Rapid growth is perhaps Augment’s best shot at making waves in an increasingly bumpy industry.
Virtually every tech giant offers its own version of an AI coding assistant. Microsoft has GitHub Copilot, which is by far the most stable with over 1.3 million paying individuals and 50,000 enterprise customers as of February. Amazon has AWS’s CodeWhisperer. And Google has Gemini Code Assist, recently rebranded as Duet AI for developers.
Elsewhere, there’s a flood of coding assistant startups: Magic, Tabnine, Codegen, Refact, TabbyML, Sweep, Laredo and Knowledge (where According to reports just raised $175 million), to name a few. Harness and JetBrains, which developed the Kotlin programming language, recently was released theirs. So did Sentry (albeit with a more cyber slant).
Can they all – plus Augment now – work together in harmony? It seems unlikely. The staggering cost of computation alone makes the AI coding assistant business difficult to sustain. Overruns related to training and service models forced AI coding startup Kite to shut down in December 2022. Even Copilot loses moneyabout $20 to $80 per month per user, according to the Wall Street Journal.
Ostrovsky implies that there is already momentum behind Augment. argues that “theundreds” of software developers at “dozens” of companies, including payments startup Keeta (which is also backed by Eric Schmidt), are using Augment in early access. But will the absorption be sustained? That’s the million dollar question, indeed.
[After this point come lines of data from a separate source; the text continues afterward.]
- Acetaminophen glucuronide [periplasm] + H+ [periplasm] => Acetaminophen glucuronide [cytosol] + H+ [cytosol]. Glucuronate transport in via proton symport Acetaminophen glucuronide, periplasmatic, no gene assigned.
- Acetaminophen Glucuronide [extracellular space] <=> Acetaminophen Glucuronide [periplasm]. Acetaminophen Glucuronide diffusion extracellular to periplasm, no gene assigned.
- Acetaminophen Glucuronide [periplasm] + H+ [periplasm] => Acetaminophen Glucuronide [cytosol] + H+ [cytosol]. Glucuronate transport in via proton symport Acetaminophen Glucuronide, periplasmatic, no gene assigned.
- acetaminophen/ paracetamol [cytosol] => acetaminophen/ paracetamol [periplasm]. beta-glucuronidase reaction product export Acetaminophen, periplasmatic, no gene assigned.
- acetaminophen/ paracetamol [extracellular space] <=> acetaminophen/ paracetamol [periplasm]. acetaminophen/ paracetamol diffusion extracellular to periplasm, no gene assigned.
- Acetyl 4-Aminobenzoylglycine Glucuronide [extracellular space] <=> Acetyl 4-Aminobenzoylglycine Glucuronide [periplasm]. Acetyl 4-Aminobenzoylglycine Glucuronide diffusion extracellular to periplasm, no gene assigned.
- Acetyl 4-Aminobenzoylglycine Glucuronide [periplasm] + H+ [periplasm] => Acetyl 4-Aminobenzoylglycine Glucuronide [cytosol] + H+ [cytosol]. Glucuronate transport in via proton symport Acetyl 4-Aminobenzoylglycine Glucuronide, periplasmatic, no gene assigned.
- Acetyl 4-Aminobenzoylglycine [cytosol] => Acetyl 4-Aminobenzoylglycine [periplasm]. beta-glucuronidase reaction product export Acetyl 4-Aminobenzoylglycine, periplasmatic, no gene assigned.
- Acetyl 4-Aminobenzoylglycine [extracellular space] <=> Acetyl 4-Aminobenzoylglycine [periplasm]. Acetyl 4-Aminobenzoylglycine diffusion extracellular to periplasm, no gene assigned.
- Acetate [extracellular space] <=> Acetate [periplasm]. acetate diffusion extracellular to periplasm, no gene assigned.
- Acetate [periplasm] <=> Acetate [cytosol]. acetate transporter, periplasmatic, no gene assigned.
- Adenosine [extracellular space] <=> Adenosine [periplasm]. Adenosine diffusion extracellular to periplasm, no gene assigned.
- Adenosine [periplasm] + H+ [periplasm] <=> Adenosine [cytosol] + H+ [cytosol]. Adenosine Transport Cnt3, periplasmatic, no gene assigned.
- Adenosylcobalamin [extracellular space] <=> Adenosylcobalamin [periplasm]. Adenosylcobalamin diffusion extracellular to periplasm, no gene assigned.
- Adenosylcobalamin [periplasm] + ATP [cytosol] + H2O [cytosol] => Adenosylcobalamin [cytosol] + ADP [cytosol] + H+ [cytosol] + phosphate [cytosol]. Adenosylcobalamin transport via ABC system, periplasmatic, no gene assigned.
- Adenosylcobalamin [cytosol] => Adenosylcobalamin [periplasm]. Release of B12 by SIMPle Diffusion, periplasmatic, no gene assigned.
- 2-Oxoglutarate [extracellular space] <=> 2-Oxoglutarate [periplasm]. 2-Oxoglutarate diffusion extracellular to periplasm, no gene assigned.
- 2-Oxoglutarate [periplasm] + H+ [periplasm] <=> 2-Oxoglutarate [cytosol] + H+ [cytosol]. 2-oxoglutarate reversible transport via symport, periplasmatic, no gene assigned.
- L-alanyl-L-aspartate [extracellular space] <=> L-alanyl-L-aspartate [periplasm]. L-alanyl-L-aspartate diffusion extracellular to periplasm, no gene assigned.
- L-alanyl-L-aspartate [periplasm] + ATP [cytosol] + H2O [cytosol] => ADP [cytosol] + L-alanyl-L-aspartate [cytosol] + H+ [cytosol] + phosphate [cytosol]. L-alanyl-L-aspartate transport via ABC system, periplasmatic, no gene assigned.
- L-alanyl-L-glutamine [extracellular space] <=> L-alanyl-L-glutamine [periplasm]. L-alanyl-L-glutamine diffusion extracellular to periplasm, no gene assigned.
- L-alanyl-L-glutamine [periplasm] + ATP [cytosol] + H2O [cytosol] => ADP [cytosol] + L-alanyl-L-glutamine [cytosol] + H+ [cytosol] + phosphate [cytosol]. L-alanyl-L-glutamine transport via ABC system, periplasmatic, no gene assigned.
- L-alanyl-L-glutamate [extracellular space] <=> L-alanyl-L-glutamate [periplasm]. L-alanyl-L-glutamate diffusion extracellular to periplasm, no gene assigned.
- L-alanyl-L-glutamate [periplasm] + ATP [cytosol] + H2O [cytosol] => ADP [cytosol] + L-alanyl-L-glutamate [cytosol] + H+ [cytosol] + phosphate [cytosol]. L-alanyl-L-glutamate transport via ABC system, periplasmatic, no gene assigned.
- L-alanylglycine [extracellular space] <=> L-alanylglycine [periplasm]. L-alanylglycine diffusion extracellular to periplasm, no gene assigned.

I also wonder if Augment has made any strides towards solving the technical problems that plague AI that generates code, particularly around vulnerabilities.
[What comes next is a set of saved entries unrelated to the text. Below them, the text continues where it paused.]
Triacylglycerol Degradation TG(18:3(6Z,9Z,12Z)/18:3(9Z,12Z,15Z)/20:1(11Z)) (SMP0013268, PW014132)

Organism: Arabidopsis thaliana
Category: Metabolite Pathway / Metabolic

Summary
In higher plants, the primary seed storage reserve is triacylglycerol rather than carbohydrates. Thus, triacylglycerol degradation is an important pathway from which plants obtain energy for growth. First, triacylglycerol lipase, an enzyme localized to the oil body (storage vacuole) membrane, catalyzes the conversion of a triglyceride into a 1,2-diglyceride. Second, the predicted enzyme diglyceride lipase (coloured orange in the image) is theorized to catalyze the conversion of a 1,2-diglyceride iinto a 2-acylglycerol. Third, a 2-acylglycerol is spontaneously converted into a 1-monoglyceride. Fourth, acylhydrolase catalyzes the conversion of a 1-monoglyceride into glycerol. Fifth, glycerol kinase catalyzes the conversion of glycerol into glycerol 3-phosphate. Sixth, glycerol-3-phosphate dehydrogenase (coloured dark green in the image), localized to the mitochondrial inner membrane, catalyzes the conversion of glycerol 3-phosphate into glycerone phosphate.

Steps
1. Water + TG(18:3(6Z,9Z,12Z)/18:3(9Z,12Z,15Z)/20:1(11Z)) => Hydrogen Ion + DG(18:3(6Z,9Z,12Z)/18:3(9Z,12Z,15Z)/0:0) + 11Z-Eicosenoic acid; catalyst: triacylglycerol lipase (SDP1); EC 3.1.1.3
2. Water + DG(18:3(6Z,9Z,12Z)/18:3(9Z,12Z,15Z)/0:0) => Gamma-Linolenic acid + MG(0:0/18:3(9Z,12Z,15Z)/0:0) + Hydrogen Ion; catalyst: diglyceride lipase (?); EC 3.1.1.34/3.1.1.79
3. MG(0:0/18:3(9Z,12Z,15Z)/0:0) => MG(18:3(9Z,12Z,15Z)/0:0/0:0); spontaneous
4. Water + MG(18:3(9Z,12Z,15Z)/0:0/0:0) => Glycerol + Alpha-Linolenic acid + Hydrogen Ion; catalyst: acylhydrolase (DSEL); EC 3.1.1.23
5. Glycerol + Adenosine triphosphate <=> Adenosine diphosphate + Hydrogen Ion + Glycerol 3-phosphate; catalyst: glycerol kinase (NHO1); EC 2.7.1.30
6. Transport: Glycerol 3-phosphate [Cytosol] => Glycerol 3-phosphate [Mitochondrial Inner Membrane]; transporter: glycerol 3-phosphate transporter (?)
7. Glycerol 3-phosphate + an electron-transfer quinone => Glycerone phosphate + electron-transfer quinol; catalyst: glycerol-3-phosphate dehydrogenase (SDP6); EC 1.1.5.3

Linked pathways
diacylglycerol and triacylglycerol biosynthesis via TG(18:3(6Z,9Z,12Z)/18:3(9Z,12Z,15Z)/20:1(11Z))

Proteins
glycerol kinase (NHO1, Q9M8L4); acylhydrolase (DSEL, O49523); glycerol 3-phosphate transporter (?, Z0Z000); glycerol-3-phosphate dehydrogenase (SDP6, Q9SS48); diglyceride lipase (?, Z0Z000); triacylglycerol lipase (SDP1, Q9LZA6)

Metabolites
11Z-Eicosenoic acid; Adenosine diphosphate; Adenosine triphosphate; Alpha-Linolenic acid; DG(18:3(6Z,9Z,12Z)/18:3(9Z,12Z,15Z)/0:0); Gamma-Linolenic acid; Glycerol; Glycerol 3-phosphate; Glycerone phosphate; Hydrogen Ion; MG(0:0/18:3(9Z,12Z,15Z)/0:0); MG(18:3(9Z,12Z,15Z)/0:0/0:0); TG(18:3(6Z,9Z,12Z)/18:3(9Z,12Z,15Z)/20:1(11Z)); Water; an electron-transfer quinone; electron-transfer quinol

References
PMID 22303259, PMID 21477884, PMID 14756771, PMID 12586344, PMID 11130712, PMID 27862469, PMID 11130713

An analysis from GitClear, the developer of the code analysis tool of the same name, were found that coding assistants result in more incorrect code being pushed into codebases, creating headaches for software maintainers. Security researchers have warned that code generation tools can enhancement existing bugs and exploits in projects. And the Stanford researchers have were found that developers who accept code suggestions from AI assistants tend to produce less secure code.
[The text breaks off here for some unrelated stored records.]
Pathway: Pyruvate metabolism - Neisseria meningitidis 053442 (serogroup C)
KEGG pathway nmn00620
Organism: Neisseria meningitidis 053442 (serogroup C) (Prokaryotes > Bacteria > Betaproteobacteria > Neisseria)
Class: Metabolism > Carbohydrate metabolism

[Pyruvate oxidation, pyruvate => acetyl-CoA (module M00307, complete in this genome)]
Step 1: Pyruvate + Thiamin diphosphate => 2-(alpha-Hydroxyethyl)thiamine diphosphate. Pyruvate + Thiamin diphosphate <=> 2-(alpha-Hydroxyethyl)thiamine diphosphate + CO2 (R00014, EC 1.2.4.1). Catalysed by pyruvate dehydrogenase E1 component: aceE (NMCC_1254).
Step 2: 2-(alpha-Hydroxyethyl)thiamine diphosphate + Enzyme N6-(lipoyl)lysine <=> [Dihydrolipoyllysine-residue acetyltransferase] S-acetyldihydrolipoyllysine + Thiamin diphosphate (R03270, EC 1.2.4.1). Catalysed by pyruvate dehydrogenase E1 component: aceE.
Step 3: [Dihydrolipoyllysine-residue acetyltransferase] S-acetyldihydrolipoyllysine <=> Acetyl-CoA + Enzyme N6-(dihydrolipoyl)lysine. Acetyl-CoA + Enzyme N6-(dihydrolipoyl)lysine <=> CoA + [Dihydrolipoyllysine-residue acetyltransferase] S-acetyldihydrolipoyllysine (R02569, EC 2.3.1.12). Catalysed by pyruvate dehydrogenase E2 component (dihydrolipoyllysine-residue acetyltransferase): aceF (NMCC_1255).
Alternative to steps 1-3: Pyruvate => Acetyl-CoA. Pyruvate + CoA + NAD+ <=> Acetyl-CoA + CO2 + NADH + H+ (R00209, EC 1.2.1.104). Catalysed by pyruvate dehydrogenase E1 component: aceE; dihydrolipoyl dehydrogenase: lpdA2 (NMCC_0890), lpdA3 (NMCC_0900), lpdA (NMCC_1256); pyruvate dehydrogenase E2 component (dihydrolipoyllysine-residue acetyltransferase): aceF.
Step 4: Enzyme N6-(dihydrolipoyl)lysine <=> Enzyme N6-(lipoyl)lysine. Enzyme N6-(dihydrolipoyl)lysine + NAD+ <=> Enzyme N6-(lipoyl)lysine + NADH + H+ (R07618, EC 1.8.1.4). Catalysed by dihydrolipoyl dehydrogenase: lpdA2, lpdA3, lpdA.

[Phosphate acetyltransferase-acetate kinase pathway, acetyl-CoA => acetate (module M00579, complete in this genome)]
Step 1: Acetyl-CoA <=> Acetyl phosphate. Acetyl-CoA + Orthophosphate <=> CoA + Acetyl phosphate (R00230, EC 2.3.1.8). Catalysed by phosphate acetyltransferase: NMCC_0579.
Step 2: Acetyl phosphate <=> Acetate. ATP + Acetate <=> ADP + Acetyl phosphate (R00315, EC 2.7.2.1). Catalysed by acetate kinase: ackA1 (NMCC_1423), ackA2 (NMCC_1711).

[C4-dicarboxylic acid cycle, NADP - malic enzyme type (module M00172, partly present)]
Step 1: Phosphoenolpyruvate => Oxaloacetate. Orthophosphate + Oxaloacetate <=> H2O + Phosphoenolpyruvate + CO2 (R00345, EC 4.1.1.31). Catalysed by phosphoenolpyruvate carboxylase: ppc (NMCC_0124).
Step 2: Oxaloacetate <=> (S)-Malate. Reaction R00343. No gene of this genome is placed on this step.
Step 3: (S)-Malate <=> Pyruvate + CO2. (S)-Malate + NADP+ <=> Pyruvate + CO2 + NADPH + H+ (R00216, EC 1.1.1.40). Catalysed by malate dehydrogenase (oxaloacetate-decarboxylating)(NADP+): maeA (NMCC_0624).
Step 4: Pyruvate <=> Phosphoenolpyruvate. Reaction R00206. No gene of this genome is placed on this step.

[Further reactions]
Pyruvate <=> Phosphoenolpyruvate. ATP + Pyruvate + H2O <=> AMP + Phosphoenolpyruvate + Orthophosphate (R00199, EC 2.7.9.2). Catalysed by pyruvate, water dikinase: ppsA (NMCC_0566).
Phosphoenolpyruvate => Pyruvate. ATP + Pyruvate <=> ADP + Phosphoenolpyruvate (R00200, EC 2.7.1.40). Catalysed by pyruvate kinase: pykA (NMCC_0098).
Acetyl-CoA => Malonyl-CoA. ATP + Acetyl-CoA + HCO3- <=> ADP + Orthophosphate + Malonyl-CoA (R00742, EC 6.4.1.2). Catalysed by acetyl-CoA carboxylase, biotin carboxylase subunit: accC (NMCC_0360); acetyl-CoA carboxylase carboxyl transferase subunit alpha: accA (NMCC_1058); acetyl-CoA carboxylase carboxyl transferase subunit beta: accD (NMCC_0635); acetyl-CoA carboxylase biotin carboxyl carrier protein: accB (NMCC_0361).
Acetyl-CoA => alpha-Isopropylmalate. alpha-Isopropylmalate + CoA <=> Acetyl-CoA + 3-Methyl-2-oxobutanoic acid + H2O (R01213, EC 2.3.3.13). Catalysed by 2-isopropylmalate synthase: leuA (NMCC_0988).
Pyruvate <=> (R)-Lactate. (R)-Lactate + Quinone <=> Pyruvate + Hydroquinone (R11591, EC 1.1.5.12). Catalysed by D-lactate dehydrogenase (quinone): dld (NMCC_0940).
(R)-Lactate <=> Pyruvate. (R)-Lactate + NAD+ <=> Pyruvate + NADH + H+ (R00704, EC 1.1.1.28). Catalysed by D-lactate dehydrogenase (quinone): dld; D-lactate dehydrogenase: ldhA (NMCC_1598).
Phosphoenolpyruvate => Pyruvate. Nucleoside triphosphate + Pyruvate <=> NDP + Phosphoenolpyruvate (R02320, EC 2.7.1.40). Catalysed by pyruvate kinase: pykA.
(S)-Malate <=> Fumarate. (S)-Malate <=> Fumarate + H2O (R01082, EC 4.2.1.2). Catalysed by fumarate hydratase, class I: fumA (NMCC_1519); fumarate hydratase, class II: fumC (NMCC_1371).
(S)-Malate <=> Oxaloacetate. (S)-Malate + FAD <=> Oxaloacetate + FADH2 (R01257, EC 1.1.5.4). Catalysed by malate dehydrogenase (quinone): mqo (NMCC_2061).
(S)-Lactate => Pyruvate. (S)-Lactate + 2 Ferricytochrome c <=> Pyruvate + 2 Ferrocytochrome c + 2 H+ (R00196, EC 1.1.2.3). Catalysed by L-lactate dehydrogenase (cytochrome): lldA (NMCC_1290).
Ethanol <=> Acetaldehyde. Ethanol + NAD+ <=> Acetaldehyde + NADH + H+ (R00754, EC 1.1.1.1). Catalysed by S-(hydroxymethyl)glutathione dehydrogenase / alcohol dehydrogenase: adhC (NMCC_1217); alcohol dehydrogenase, propanol-preferring: adhP (NMCC_0488).
(R)-S-Lactoylglutathione => (R)-Lactate. (R)-S-Lactoylglutathione + H2O <=> Glutathione + (R)-Lactate (R01736, EC 3.1.2.6). Catalysed by hydroxyacylglutathione hydrolase: NMCC_0137, golB (NMCC_0208).
Methylglyoxal => Pyruvate. Methylglyoxal + NAD+ + H2O <=> Pyruvate + NADH + H+ (R00203, EC 1.2.1.22). Catalysed by lactaldehyde dehydrogenase / glycolaldehyde dehydrogenase: aldA (NMCC_0245).
(S)-Lactaldehyde => (S)-Lactate. (S)-Lactaldehyde + NAD+ + H2O <=> (S)-Lactate + NADH + H+ (R01446, EC 1.2.1.22). Catalysed by lactaldehyde dehydrogenase / glycolaldehyde dehydrogenase: aldA.
(R)-S-Lactoylglutathione <=> Methylglyoxal. (R)-S-Lactoylglutathione <=> Glutathione + Methylglyoxal (R02530, EC 4.4.1.5). Catalysed by lactoylglutathione lyase: gloA (NMCC_1802).

[Compounds on the map]
Pyruvate; Acetyl-CoA; Acetate; Oxaloacetate; Succinate; Formate; Thiamin diphosphate; Phosphoenolpyruvate; Malonyl-CoA; Acetaldehyde; Fumarate; (S)-Malate; (S)-Lactate; Acetyl phosphate; (R)-Lactate; Acetoacetyl-CoA; (S)-Lactaldehyde; Ethanol; Methylglyoxal; (R)-Lactaldehyde; (R)-2-Hydroxybutane-1,2,4-tricarboxylate; (R)-2-Ethylmalate; alpha-Isopropylmalate; Acetylenedicarboxylate; (R)-S-Lactoylglutathione; 2-Hydroxyethylenedicarboxylate; 2-(alpha-Hydroxyethyl)thiamine diphosphate; Acetyl adenylate; 2-Propylmalate; Enzyme N6-(lipoyl)lysine; Enzyme N6-(dihydrolipoyl)lysine; [Dihydrolipoyllysine-residue acetyltransferase] S-acetyldihydrolipoyllysine

[Modules complete in this genome]
Phosphate acetyltransferase-acetate kinase pathway, acetyl-CoA => acetate (M00579)
Pyruvate oxidation, pyruvate => acetyl-CoA (M00307)

[Related pathways]
Glycolysis / Gluconeogenesis; Citrate cycle (TCA cycle); Fatty acid biosynthesis; Alanine, aspartate and glutamate metabolism; Glycine, serine and threonine metabolism; Valine, leucine and isoleucine biosynthesis; Lysine biosynthesis; Glyoxylate and dicarboxylate metabolism; Propanoate metabolism; Butanoate metabolism; Nicotinate and nicotinamide metabolism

Then you have to worry about copyright.
Augment’s models were undoubtedly trained on publicly available data, like all AI models they create — some of which may be copyrighted or under a restrictive license. Some vendors have supported it fair use doctrine it protects them from copyright claims while also providing tools to mitigate potential infringement. But that didn’t stop coders archiving class action lawsuits over what they claim are open licenses and copyright infringements.
For all this, Ostrovsky says: “Current AI coding assistants do not adequately understand developer intent, improve software quality or facilitate team productivity, and do not properly protect intellectual property. Augment’s engineering team has deep expertise in artificial intelligence and systems. We are ready to bring AI coding assistance innovations to developers and software teams.”
Augment, which is based in Palo Alto, has about 50 employees. Ostrovsky expects that number to double by the end of the year.